Data entries
┌────────

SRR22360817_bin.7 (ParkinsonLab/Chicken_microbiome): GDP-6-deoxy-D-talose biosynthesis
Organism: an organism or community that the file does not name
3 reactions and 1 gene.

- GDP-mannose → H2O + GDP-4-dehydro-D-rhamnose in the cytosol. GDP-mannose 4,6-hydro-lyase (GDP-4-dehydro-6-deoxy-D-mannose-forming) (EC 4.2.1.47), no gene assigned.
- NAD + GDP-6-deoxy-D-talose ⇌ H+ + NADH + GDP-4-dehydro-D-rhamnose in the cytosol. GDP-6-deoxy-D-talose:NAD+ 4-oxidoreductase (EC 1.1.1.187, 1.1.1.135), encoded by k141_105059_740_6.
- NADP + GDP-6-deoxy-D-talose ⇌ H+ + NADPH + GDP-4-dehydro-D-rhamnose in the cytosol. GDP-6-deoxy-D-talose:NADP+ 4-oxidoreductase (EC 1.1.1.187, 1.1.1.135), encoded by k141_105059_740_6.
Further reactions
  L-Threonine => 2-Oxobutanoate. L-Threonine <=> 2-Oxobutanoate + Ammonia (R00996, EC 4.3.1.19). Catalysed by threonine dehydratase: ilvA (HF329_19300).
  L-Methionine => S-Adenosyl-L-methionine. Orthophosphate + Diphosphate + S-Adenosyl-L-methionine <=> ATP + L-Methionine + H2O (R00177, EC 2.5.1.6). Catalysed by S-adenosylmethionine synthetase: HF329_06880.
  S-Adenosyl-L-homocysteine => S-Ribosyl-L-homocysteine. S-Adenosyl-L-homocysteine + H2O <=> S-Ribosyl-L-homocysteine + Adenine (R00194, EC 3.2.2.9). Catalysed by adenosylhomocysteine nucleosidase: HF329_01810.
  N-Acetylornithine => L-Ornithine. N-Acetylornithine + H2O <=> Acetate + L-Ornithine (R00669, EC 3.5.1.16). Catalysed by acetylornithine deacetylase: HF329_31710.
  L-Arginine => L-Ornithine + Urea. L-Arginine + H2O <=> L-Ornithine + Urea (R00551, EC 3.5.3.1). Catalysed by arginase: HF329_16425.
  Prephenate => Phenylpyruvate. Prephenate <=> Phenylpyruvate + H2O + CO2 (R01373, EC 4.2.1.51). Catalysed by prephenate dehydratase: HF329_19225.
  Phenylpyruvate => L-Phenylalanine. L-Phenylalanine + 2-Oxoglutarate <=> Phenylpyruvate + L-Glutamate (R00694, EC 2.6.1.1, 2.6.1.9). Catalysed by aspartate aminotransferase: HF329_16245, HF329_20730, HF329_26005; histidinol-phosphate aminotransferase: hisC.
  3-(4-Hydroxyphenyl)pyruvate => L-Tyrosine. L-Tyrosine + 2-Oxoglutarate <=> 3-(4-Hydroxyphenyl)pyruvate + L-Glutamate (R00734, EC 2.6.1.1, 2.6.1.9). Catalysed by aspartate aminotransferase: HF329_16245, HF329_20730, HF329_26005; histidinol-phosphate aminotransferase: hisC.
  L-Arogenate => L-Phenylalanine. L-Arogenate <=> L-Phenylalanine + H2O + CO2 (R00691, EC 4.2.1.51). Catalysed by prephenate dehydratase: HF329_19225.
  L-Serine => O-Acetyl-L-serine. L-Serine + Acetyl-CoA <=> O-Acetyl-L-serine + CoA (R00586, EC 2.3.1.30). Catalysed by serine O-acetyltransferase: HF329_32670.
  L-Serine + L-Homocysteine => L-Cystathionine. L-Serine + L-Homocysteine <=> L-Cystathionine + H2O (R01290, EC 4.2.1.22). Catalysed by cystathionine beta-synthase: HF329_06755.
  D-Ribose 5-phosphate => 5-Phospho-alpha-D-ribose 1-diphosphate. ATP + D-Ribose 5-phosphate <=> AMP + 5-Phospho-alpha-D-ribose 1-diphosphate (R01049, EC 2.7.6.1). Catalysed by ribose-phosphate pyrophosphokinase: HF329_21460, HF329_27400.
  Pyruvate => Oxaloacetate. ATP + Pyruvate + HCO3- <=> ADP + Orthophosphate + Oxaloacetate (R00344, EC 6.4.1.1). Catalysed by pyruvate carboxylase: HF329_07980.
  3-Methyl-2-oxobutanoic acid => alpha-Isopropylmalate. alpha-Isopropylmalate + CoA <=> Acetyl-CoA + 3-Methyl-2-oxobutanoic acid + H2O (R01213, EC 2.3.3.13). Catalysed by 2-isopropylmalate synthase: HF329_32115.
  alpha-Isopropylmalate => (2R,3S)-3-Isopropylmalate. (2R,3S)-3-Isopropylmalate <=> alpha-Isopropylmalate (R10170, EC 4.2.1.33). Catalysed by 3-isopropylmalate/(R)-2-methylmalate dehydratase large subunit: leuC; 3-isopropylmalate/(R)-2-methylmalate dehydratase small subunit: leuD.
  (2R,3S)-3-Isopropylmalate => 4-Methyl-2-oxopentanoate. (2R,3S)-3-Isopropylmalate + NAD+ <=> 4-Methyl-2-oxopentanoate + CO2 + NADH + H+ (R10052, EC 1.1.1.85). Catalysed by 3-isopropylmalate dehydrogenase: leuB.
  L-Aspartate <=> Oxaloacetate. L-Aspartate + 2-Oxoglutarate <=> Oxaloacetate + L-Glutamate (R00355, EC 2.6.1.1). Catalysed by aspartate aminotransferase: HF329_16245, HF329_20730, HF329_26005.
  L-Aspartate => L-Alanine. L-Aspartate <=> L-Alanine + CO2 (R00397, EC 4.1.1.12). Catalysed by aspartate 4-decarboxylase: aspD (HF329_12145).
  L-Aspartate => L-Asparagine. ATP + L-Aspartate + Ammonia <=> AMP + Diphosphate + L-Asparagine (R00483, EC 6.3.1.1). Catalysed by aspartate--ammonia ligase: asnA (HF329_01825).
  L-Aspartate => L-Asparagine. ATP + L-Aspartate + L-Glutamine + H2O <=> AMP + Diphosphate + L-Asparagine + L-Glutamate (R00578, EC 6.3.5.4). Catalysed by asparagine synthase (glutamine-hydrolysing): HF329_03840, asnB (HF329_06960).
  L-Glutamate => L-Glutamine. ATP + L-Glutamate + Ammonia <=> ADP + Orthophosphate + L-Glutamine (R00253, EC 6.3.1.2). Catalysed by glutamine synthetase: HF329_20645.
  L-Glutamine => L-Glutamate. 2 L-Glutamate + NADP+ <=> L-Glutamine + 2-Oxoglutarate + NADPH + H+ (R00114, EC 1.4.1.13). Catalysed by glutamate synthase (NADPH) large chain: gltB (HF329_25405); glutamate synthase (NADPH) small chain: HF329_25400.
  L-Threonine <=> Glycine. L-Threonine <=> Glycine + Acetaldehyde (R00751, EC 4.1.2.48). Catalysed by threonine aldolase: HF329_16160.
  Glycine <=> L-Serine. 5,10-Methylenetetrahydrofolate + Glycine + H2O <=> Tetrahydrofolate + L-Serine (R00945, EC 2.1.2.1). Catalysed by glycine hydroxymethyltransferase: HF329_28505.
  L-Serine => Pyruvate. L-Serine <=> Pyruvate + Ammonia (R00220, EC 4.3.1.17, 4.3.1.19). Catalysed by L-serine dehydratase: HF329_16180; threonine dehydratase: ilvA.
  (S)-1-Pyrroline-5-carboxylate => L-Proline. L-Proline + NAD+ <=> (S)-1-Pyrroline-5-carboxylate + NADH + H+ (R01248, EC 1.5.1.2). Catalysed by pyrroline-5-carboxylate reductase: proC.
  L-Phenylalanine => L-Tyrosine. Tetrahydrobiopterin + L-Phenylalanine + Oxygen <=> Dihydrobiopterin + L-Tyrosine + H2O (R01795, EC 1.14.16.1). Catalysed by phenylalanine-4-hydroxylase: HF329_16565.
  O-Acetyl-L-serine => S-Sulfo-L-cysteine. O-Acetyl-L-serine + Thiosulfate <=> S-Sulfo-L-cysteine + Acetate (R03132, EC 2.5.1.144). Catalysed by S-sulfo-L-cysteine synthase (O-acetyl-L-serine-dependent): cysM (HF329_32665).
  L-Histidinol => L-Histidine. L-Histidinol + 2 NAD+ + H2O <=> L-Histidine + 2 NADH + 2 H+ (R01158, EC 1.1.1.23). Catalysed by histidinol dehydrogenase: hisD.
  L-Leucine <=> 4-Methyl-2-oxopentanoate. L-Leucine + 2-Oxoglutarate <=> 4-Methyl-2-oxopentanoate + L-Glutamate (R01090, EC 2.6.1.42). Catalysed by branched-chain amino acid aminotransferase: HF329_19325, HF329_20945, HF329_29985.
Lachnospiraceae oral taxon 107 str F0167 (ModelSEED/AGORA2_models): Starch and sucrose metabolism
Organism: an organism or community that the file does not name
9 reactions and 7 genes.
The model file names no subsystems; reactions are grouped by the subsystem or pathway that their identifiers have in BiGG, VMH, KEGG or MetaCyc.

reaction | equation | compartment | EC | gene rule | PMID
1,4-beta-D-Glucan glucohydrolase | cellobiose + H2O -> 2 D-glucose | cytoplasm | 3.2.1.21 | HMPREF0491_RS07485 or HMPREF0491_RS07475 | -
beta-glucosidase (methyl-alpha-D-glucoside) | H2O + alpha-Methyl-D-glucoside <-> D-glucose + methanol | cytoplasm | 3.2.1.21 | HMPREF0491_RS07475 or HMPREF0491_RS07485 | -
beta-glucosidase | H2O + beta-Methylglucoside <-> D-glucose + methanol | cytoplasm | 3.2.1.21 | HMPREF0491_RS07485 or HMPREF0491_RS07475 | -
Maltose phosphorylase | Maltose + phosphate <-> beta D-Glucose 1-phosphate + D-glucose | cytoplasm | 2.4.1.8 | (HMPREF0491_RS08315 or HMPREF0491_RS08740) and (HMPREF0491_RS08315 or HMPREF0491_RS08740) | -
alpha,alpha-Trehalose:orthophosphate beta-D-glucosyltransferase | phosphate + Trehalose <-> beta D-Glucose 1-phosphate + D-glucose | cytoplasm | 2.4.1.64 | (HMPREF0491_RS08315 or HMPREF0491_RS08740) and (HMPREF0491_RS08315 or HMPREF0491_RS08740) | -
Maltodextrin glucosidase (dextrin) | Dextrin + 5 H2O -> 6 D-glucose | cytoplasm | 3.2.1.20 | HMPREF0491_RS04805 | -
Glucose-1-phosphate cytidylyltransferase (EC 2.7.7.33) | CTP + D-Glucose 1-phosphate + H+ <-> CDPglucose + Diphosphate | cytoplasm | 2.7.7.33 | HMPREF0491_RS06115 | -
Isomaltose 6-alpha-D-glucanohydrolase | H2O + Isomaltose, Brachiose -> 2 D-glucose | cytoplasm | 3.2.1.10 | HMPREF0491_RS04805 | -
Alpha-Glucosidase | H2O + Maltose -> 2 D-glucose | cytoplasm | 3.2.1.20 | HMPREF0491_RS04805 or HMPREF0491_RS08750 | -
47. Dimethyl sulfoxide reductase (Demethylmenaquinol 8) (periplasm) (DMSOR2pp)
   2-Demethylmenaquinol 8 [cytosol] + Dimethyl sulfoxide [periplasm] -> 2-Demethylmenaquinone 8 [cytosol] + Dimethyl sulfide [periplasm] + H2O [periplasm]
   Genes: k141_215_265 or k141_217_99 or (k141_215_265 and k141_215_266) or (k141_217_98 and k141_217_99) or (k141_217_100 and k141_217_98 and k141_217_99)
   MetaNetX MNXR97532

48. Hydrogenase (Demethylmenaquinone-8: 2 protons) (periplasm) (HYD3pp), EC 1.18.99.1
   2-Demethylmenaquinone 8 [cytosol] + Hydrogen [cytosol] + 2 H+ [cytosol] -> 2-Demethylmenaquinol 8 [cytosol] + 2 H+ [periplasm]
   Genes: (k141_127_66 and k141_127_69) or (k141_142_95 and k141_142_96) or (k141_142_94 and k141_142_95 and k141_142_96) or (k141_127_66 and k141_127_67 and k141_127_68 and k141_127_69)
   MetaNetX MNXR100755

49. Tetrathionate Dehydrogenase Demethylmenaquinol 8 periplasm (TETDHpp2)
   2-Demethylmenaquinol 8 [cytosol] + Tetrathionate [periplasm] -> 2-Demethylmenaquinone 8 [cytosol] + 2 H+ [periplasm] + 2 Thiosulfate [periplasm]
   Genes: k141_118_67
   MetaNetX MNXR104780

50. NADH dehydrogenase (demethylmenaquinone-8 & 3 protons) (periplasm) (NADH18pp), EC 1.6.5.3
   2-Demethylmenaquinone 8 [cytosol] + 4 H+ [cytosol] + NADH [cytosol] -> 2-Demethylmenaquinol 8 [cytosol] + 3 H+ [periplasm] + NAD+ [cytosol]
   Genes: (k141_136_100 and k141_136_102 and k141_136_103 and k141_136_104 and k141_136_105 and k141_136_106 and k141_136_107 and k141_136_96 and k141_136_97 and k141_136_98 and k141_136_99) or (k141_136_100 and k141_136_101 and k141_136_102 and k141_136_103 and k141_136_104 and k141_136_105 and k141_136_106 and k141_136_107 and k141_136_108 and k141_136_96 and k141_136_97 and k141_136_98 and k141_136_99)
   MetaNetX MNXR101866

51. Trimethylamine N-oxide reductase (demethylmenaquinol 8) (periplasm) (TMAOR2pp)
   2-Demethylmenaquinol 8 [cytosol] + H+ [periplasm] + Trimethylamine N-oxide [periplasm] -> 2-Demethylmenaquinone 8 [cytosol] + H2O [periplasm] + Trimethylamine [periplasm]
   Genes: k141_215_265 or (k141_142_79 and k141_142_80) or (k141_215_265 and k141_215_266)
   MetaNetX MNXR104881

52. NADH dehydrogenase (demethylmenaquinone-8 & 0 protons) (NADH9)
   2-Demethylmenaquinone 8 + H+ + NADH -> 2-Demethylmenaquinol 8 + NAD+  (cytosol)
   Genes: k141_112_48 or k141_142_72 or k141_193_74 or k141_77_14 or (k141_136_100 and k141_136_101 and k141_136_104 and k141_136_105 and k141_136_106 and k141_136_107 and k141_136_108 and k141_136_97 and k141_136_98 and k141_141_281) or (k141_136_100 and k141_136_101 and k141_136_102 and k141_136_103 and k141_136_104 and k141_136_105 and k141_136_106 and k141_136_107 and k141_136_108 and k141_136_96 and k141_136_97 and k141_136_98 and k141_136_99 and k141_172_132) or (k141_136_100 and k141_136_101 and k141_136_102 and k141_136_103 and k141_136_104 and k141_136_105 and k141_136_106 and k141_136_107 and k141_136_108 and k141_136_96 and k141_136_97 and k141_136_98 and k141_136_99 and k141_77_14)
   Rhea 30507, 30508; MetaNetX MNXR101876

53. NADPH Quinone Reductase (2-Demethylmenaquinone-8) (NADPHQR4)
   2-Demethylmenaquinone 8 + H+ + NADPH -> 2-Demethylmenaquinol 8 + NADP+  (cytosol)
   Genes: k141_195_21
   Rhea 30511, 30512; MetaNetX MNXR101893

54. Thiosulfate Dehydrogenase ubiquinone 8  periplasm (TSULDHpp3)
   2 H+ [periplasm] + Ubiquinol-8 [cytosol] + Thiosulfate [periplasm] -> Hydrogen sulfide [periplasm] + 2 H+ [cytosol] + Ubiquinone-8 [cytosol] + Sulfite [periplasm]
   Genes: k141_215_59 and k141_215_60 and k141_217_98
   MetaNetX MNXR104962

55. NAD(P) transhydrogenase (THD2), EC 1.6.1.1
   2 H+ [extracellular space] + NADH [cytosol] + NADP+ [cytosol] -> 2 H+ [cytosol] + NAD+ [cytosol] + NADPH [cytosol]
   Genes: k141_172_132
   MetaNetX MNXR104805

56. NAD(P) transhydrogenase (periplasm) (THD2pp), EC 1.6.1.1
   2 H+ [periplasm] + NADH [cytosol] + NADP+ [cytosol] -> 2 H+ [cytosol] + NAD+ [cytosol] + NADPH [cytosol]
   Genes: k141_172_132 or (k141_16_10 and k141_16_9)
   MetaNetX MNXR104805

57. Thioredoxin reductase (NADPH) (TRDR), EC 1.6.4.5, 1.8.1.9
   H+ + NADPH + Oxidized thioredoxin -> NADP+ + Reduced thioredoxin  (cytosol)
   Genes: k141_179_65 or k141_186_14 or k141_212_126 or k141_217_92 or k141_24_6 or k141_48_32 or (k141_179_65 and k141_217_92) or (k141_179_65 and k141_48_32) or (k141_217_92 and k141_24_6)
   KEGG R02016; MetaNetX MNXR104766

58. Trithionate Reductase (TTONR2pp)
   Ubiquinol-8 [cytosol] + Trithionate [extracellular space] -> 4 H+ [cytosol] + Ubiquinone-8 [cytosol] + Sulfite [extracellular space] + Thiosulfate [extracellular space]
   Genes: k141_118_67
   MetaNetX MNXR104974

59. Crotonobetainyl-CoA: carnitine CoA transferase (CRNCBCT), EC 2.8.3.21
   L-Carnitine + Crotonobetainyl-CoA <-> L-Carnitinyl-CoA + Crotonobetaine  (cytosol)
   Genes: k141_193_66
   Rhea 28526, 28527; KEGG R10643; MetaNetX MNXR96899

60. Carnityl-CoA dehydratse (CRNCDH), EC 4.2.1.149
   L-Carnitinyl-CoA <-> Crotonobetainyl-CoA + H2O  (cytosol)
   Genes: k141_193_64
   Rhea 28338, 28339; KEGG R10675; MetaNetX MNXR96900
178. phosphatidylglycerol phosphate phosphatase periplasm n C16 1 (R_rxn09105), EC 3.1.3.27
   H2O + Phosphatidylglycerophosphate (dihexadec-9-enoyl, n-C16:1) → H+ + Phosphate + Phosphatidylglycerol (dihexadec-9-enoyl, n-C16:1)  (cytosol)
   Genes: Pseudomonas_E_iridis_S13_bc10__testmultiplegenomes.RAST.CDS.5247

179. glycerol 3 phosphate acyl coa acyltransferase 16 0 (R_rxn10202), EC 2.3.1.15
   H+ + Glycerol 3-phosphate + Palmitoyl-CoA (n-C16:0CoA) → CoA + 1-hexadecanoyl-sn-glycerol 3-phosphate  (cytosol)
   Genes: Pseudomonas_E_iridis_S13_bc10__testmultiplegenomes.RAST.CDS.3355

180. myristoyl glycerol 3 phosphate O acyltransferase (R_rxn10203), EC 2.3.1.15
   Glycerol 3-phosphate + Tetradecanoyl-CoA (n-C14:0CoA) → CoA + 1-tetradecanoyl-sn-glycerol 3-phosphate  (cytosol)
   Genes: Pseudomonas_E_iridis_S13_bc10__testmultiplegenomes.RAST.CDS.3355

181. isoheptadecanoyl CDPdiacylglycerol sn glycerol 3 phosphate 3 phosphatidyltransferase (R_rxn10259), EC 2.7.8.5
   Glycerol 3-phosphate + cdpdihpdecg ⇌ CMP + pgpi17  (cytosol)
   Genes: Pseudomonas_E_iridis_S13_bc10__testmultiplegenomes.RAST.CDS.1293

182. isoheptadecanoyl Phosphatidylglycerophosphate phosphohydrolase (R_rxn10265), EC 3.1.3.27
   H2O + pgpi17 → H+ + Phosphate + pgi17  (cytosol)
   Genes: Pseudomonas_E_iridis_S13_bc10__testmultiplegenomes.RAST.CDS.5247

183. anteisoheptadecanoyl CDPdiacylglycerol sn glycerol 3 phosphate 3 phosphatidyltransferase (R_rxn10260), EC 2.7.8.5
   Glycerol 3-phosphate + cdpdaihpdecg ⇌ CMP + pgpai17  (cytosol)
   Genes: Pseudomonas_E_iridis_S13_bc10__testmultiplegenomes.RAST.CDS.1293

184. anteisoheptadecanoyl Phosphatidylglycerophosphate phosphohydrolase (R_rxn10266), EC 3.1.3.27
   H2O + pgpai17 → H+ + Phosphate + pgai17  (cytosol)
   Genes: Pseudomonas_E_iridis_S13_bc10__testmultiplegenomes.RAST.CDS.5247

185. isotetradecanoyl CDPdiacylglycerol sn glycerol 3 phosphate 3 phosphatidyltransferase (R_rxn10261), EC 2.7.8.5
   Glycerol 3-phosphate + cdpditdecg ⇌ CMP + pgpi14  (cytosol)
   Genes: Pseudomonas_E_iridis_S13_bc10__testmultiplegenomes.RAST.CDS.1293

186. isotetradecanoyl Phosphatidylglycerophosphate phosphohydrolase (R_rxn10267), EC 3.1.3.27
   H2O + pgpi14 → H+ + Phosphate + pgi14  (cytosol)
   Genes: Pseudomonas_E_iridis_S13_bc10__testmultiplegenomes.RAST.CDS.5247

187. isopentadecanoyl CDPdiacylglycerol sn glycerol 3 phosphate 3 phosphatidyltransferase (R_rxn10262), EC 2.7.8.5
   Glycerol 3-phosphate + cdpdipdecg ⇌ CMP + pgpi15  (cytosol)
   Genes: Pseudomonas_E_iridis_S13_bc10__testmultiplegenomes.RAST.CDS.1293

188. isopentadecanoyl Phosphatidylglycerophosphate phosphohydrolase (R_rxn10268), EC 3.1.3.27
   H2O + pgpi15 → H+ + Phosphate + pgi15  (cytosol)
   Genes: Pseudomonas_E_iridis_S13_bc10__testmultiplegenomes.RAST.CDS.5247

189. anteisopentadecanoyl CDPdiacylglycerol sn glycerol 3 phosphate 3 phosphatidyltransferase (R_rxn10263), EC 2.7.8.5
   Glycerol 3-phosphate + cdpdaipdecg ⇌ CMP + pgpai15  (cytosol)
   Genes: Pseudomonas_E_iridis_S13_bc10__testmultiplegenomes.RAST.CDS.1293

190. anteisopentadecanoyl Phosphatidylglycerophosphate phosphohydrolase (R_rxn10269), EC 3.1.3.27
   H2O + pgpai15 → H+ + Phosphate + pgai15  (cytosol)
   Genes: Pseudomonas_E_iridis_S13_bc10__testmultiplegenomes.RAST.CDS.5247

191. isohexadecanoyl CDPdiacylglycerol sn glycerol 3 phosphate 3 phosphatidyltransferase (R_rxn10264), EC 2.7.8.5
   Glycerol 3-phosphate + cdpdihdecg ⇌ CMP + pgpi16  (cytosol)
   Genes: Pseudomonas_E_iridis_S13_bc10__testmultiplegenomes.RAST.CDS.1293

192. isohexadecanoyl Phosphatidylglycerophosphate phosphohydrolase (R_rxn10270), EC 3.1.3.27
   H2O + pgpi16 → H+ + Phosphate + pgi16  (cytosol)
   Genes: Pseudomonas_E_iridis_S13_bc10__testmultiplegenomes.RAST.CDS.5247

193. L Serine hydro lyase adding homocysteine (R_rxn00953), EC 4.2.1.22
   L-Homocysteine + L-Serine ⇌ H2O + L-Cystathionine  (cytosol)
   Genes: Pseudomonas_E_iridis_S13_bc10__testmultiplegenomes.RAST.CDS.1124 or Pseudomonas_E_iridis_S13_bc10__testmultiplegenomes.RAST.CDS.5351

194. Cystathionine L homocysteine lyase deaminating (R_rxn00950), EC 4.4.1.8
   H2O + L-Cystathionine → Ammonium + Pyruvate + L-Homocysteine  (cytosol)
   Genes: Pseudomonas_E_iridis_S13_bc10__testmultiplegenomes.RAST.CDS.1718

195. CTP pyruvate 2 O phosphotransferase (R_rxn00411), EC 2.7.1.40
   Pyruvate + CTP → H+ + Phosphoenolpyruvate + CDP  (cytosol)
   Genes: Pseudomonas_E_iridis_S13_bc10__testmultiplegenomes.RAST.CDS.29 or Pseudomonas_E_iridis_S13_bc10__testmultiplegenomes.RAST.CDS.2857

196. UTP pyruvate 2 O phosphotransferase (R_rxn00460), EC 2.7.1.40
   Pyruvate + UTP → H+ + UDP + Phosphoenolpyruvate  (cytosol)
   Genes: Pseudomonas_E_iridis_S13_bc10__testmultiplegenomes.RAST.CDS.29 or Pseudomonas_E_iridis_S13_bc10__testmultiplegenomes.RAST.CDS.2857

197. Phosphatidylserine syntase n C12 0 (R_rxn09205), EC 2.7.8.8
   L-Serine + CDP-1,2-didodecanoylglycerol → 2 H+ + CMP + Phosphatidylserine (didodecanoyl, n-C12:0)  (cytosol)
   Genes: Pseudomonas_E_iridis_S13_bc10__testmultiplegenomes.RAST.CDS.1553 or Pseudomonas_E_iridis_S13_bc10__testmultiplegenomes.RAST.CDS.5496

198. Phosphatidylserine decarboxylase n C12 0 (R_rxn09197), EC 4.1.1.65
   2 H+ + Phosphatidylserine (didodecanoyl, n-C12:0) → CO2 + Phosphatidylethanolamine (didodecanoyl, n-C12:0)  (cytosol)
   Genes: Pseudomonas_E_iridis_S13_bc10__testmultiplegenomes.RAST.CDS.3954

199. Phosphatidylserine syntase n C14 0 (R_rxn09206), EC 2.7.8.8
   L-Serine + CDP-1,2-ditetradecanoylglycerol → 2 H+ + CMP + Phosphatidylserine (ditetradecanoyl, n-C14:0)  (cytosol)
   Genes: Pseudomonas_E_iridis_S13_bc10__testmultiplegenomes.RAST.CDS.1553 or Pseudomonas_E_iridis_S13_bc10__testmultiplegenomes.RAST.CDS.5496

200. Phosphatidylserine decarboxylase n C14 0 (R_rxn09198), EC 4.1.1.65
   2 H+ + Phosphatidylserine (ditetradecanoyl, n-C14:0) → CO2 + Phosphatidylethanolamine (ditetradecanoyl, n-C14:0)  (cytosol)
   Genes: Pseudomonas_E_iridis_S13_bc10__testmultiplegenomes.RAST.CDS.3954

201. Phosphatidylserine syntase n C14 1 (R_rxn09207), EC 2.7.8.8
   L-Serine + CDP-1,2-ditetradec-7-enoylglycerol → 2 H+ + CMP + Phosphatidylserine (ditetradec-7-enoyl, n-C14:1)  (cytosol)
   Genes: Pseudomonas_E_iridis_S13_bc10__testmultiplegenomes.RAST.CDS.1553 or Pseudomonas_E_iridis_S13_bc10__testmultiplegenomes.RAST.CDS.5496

└────────

Goal of the exercise
Quote, with nothing altered, all lines from the start of the entries to the line that carries "- GDP-mannose →", inclusive.

Answer
SRR22360817_bin.7 (ParkinsonLab/Chicken_microbiome): GDP-6-deoxy-D-talose biosynthesis
Organism: an organism or community that the file does not name
3 reactions and 1 gene.

- GDP-mannose → H2O + GDP-4-dehydro-D-rhamnose in the cytosol. GDP-mannose 4,6-hydro-lyase (GDP-4-dehydro-6-deoxy-D-mannose-forming) (EC 4.2.1.47), no gene assigned.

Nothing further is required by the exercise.